I – Période ou époque ? La guerre en son ampleur : ce que fut la Seconde Guerre mondiale à Grenoble.

Charles Péguy considérait que l’histoire n’est pas qu’un simple déroulement chronologique, qu’un pauvre empilement factuel. Selon lui, deux temps la composeraient, que différencie radicalement leur degré d’intensité dramatique et tragique en quelque sorte. Des moments tranquilles où l’histoire se fait chronique des « Travaux et des jours », il disait qu’il s’agit d’une « période ». A ceux dont la violence traduit les convulsions de l’histoire, il réservait la dénomination « d’époque ».

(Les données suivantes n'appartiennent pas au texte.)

A KEGG organism pathway
Organism: Mycolicibacterium neoaurum VKM Ac-1815D (Prokaryotes > Bacteria > Actinomycetota > Mycolicibacterium) (part 3 of 3)

Further reactions:
3,4-Dihydroxy-9,10-secoandrosta-1,3,5(10)-triene-9,17-dione <=> 3-Hydroxy-5,9,17-trioxo-4,5:9,10-disecoandrosta-1(10),2-dien-4-oate. 3,4-Dihydroxy-9,10-secoandrosta-1,3,5(10)-triene-9,17-dione + Oxygen <=> 3-Hydroxy-5,9,17-trioxo-4,5:9,10-disecoandrosta-1(10),2-dien-4-oate (R04597, EC 1.13.11.25). Catalysed by 3,4-dihydroxy-9,10-secoandrosta-1,3,5(10)-triene-9,17-dione 4,5-dioxygenase: D174_24700.
Links 3-Hydroxy-5,9,17-trioxo-4,5:9,10-disecoandrosta-1(10),2-dien-4-oate and 3-[(3aS,4S,7aS)-7a-Methyl-1,5-dioxo-octahydro-1H-inden-4-yl]propanoate. 3-Hydroxy-5,9,17-trioxo-4,5:9,10-disecoandrosta-1(10),2-dien-4-oate + H2O <=> 3-[(3aS,4S,7aS)-7a-Methyl-1,5-dioxo-octahydro-1H-inden-4-yl]propanoate + (2Z,4Z)-2-Hydroxyhexa-2,4-dienoate (R09883, EC 3.7.1.17). Catalysed by 4,5:9,10-diseco-3-hydroxy-5,9,17-trioxoandrosta-1(10),2-diene-4-oate hydrolase: D174_24705.
3-[(3aS,4S,7aS)-7a-Methyl-1,5-dioxo-octahydro-1H-inden-4-yl]propanoate <=> 3-[(3aS,4S,7aS)-7a-Methyl-1,5-dioxo-octahydro-1H-inden-4-yl]propanoyl-CoA. ATP + 3-[(3aS,4S,7aS)-7a-Methyl-1,5-dioxo-octahydro-1H-inden-4-yl]propanoate + CoA <=> AMP + Diphosphate + 3-[(3aS,4S,7aS)-7a-Methyl-1,5-dioxo-octahydro-1H-inden-4-yl]propanoyl-CoA (R10769, EC 6.2.1.41). Catalysed by HIP---CoA ligase: D174_24625.
3-[(3aS,4S,7aS)-7a-Methyl-1,5-dioxo-octahydro-1H-inden-4-yl]propanoyl-CoA <=> 3-[(3aS,4S,5R,7aS)-5-Hydroxy-7a-methyl-1-oxooctahydro-1H-inden-4-yl]propanoyl-CoA (R13475, EC 1.1.-.-). Catalysed by hydroxylacyl dehydrogenase: D174_24615.
Cyclohexanone <=> epsilon-Caprolactone. Cyclohexanone + Oxygen + NADPH + H+ <=> epsilon-Caprolactone + NADP+ + H2O (R02231, EC 1.14.13.22). Catalysed by cyclohexanone monooxygenase: D174_16985.
N-Succinyl-LL-2,6-diaminoheptanedioate <=> LL-2,6-Diaminoheptanedioate. N-Succinyl-LL-2,6-diaminoheptanedioate + H2O <=> Succinate + LL-2,6-Diaminoheptanedioate (R02734, EC 3.5.1.18). Catalysed by succinyl-diaminopimelate desuccinylase: D174_20830.
LL-2,6-Diaminoheptanedioate <=> meso-2,6-Diaminoheptanedioate (R02735, EC 5.1.1.7). Catalysed by diaminopimelate epimerase: D174_11910.
meso-2,6-Diaminoheptanedioate <=> L-Lysine. meso-2,6-Diaminoheptanedioate <=> L-Lysine + CO2 (R00451, EC 4.1.1.20). Catalysed by diaminopimelate decarboxylase: D174_02515, D174_20275.
L-Fuculose 1-phosphate <=> (S)-Lactaldehyde + Glycerone phosphate. L-Fuculose 1-phosphate <=> Glycerone phosphate + (S)-Lactaldehyde (R02262, EC 4.1.2.17). Catalysed by L-fuculose-phosphate aldolase: D174_06015.
D-Fructose <=> D-Fructose 1-phosphate. Protein N(pi)-phospho-L-histidine + D-Fructose <=> Protein histidine + D-Fructose 1-phosphate (R03232, EC 2.7.1.202). Catalysed by fructose PTS system EIIBC or EIIC component: D174_01850.
2-Hydroxycyclohexan-1-one <=> 1-Oxa-2-oxo-3-hydroxycycloheptane. NADPH + 2-Hydroxycyclohexan-1-one + H+ + Oxygen <=> NADP+ + 1-Oxa-2-oxo-3-hydroxycycloheptane + H2O (R06622, EC 1.14.13.22). Catalysed by cyclohexanone monooxygenase: D174_16985.
2-Carboxy-2,5-dihydro-5-oxofuran-2-acetate <=> 2-Oxo-2,3-dihydrofuran-5-acetate. 2-Carboxy-2,5-dihydro-5-oxofuran-2-acetate <=> 2-Oxo-2,3-dihydrofuran-5-acetate + CO2 (R03470, EC 4.1.1.44). Catalysed by 4-carboxymuconolactone decarboxylase: D174_23825.
D-Allose 6-phosphate <=> D-Allulose 6-phosphate (R09030, EC 5.3.1.6). Catalysed by ribose 5-phosphate isomerase B: D174_03545, D174_19515.
3-Hydroxy-3-(4-methylpent-3-en-1-yl)glutaryl-CoA <=> 7-Methyl-3-oxo-6-octenoyl-CoA. 3-Hydroxy-3-(4-methylpent-3-en-1-yl)glutaryl-CoA <=> 7-Methyl-3-oxo-6-octenoyl-CoA + Acetate (R08090, EC 4.1.3.4). Catalysed by hydroxymethylglutaryl-CoA lyase: D174_09545.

Les années de guerre à Grenoble appartiennent évidemment à cette deuxième catégorie du temps historique, le plus noble pour Péguy. Elles furent, là comme ailleurs, des « années noires » 108 . Cependant, si l’Isère et le Dauphiné et leur capitale partagent avec l’ensemble du pays les fractures liées à la situation intérieure française, prise dans le malstrom d’un conflit mondial, ils manifestent ce particularisme de les vivre d’une manière amplifiée, avec ce surcroît d’investissement, mais aussi de tragédie, qui signalent aux yeux de l’observateur ce qu’on pourrait nommer « l’exception grenobloise ». C’est ce que résumait pour nous en une formule synthétique et on ne peut plus pertinente l’un des meilleurs spécialistes de l’histoire contemporaine en Isère, correspondant pour le département de l’IHTP, notre ami Gil Emprin : ‘ « l’Isère, c’est comme partout en France, mais un peu plus ’ ‘ 109 ’ ‘ . »

Notes
108.

Cette expression a acquis une valeur de désignation générique des années de guerre, qui fait d’emblée image. Cf. par exemple à Grenoble l’intitulé de l’exposition préfigurative du musée de la Résistance et de la Déportation de l’Isère, en 1993, ou le titre de l’ouvrage édité par le même musée, Affiches des Années Noires. 1940-1945, musée de la Résistance et de la Déportation de l’Isère, suite à l’exposition temporaire éponyme de 1996-1997, Grenoble, Éditions Cent Pages, 1996, 49 p.

109.

Enseignants dans le même établissement grenoblois (Cité Scolaire Internationale Stendhal), nous partageons avec Gil Emprin le service éducatif du musée de la Résistance et de la Déportation de l’Isère depuis quatre ans. Nous sommes tous deux membres de son Conseil Scientifique et avons l’habitude de travailler ensemble (animation du stage MAFPEN « Comment enseigner la Deuxième Guerre mondiale au musée de la Résistance et de la Libération de Grenoble ? » ; élaboration des livrets pédagogiques qui accompagnent les dépositions du musée ; cycles de conférences et interventions diverses ; etc.).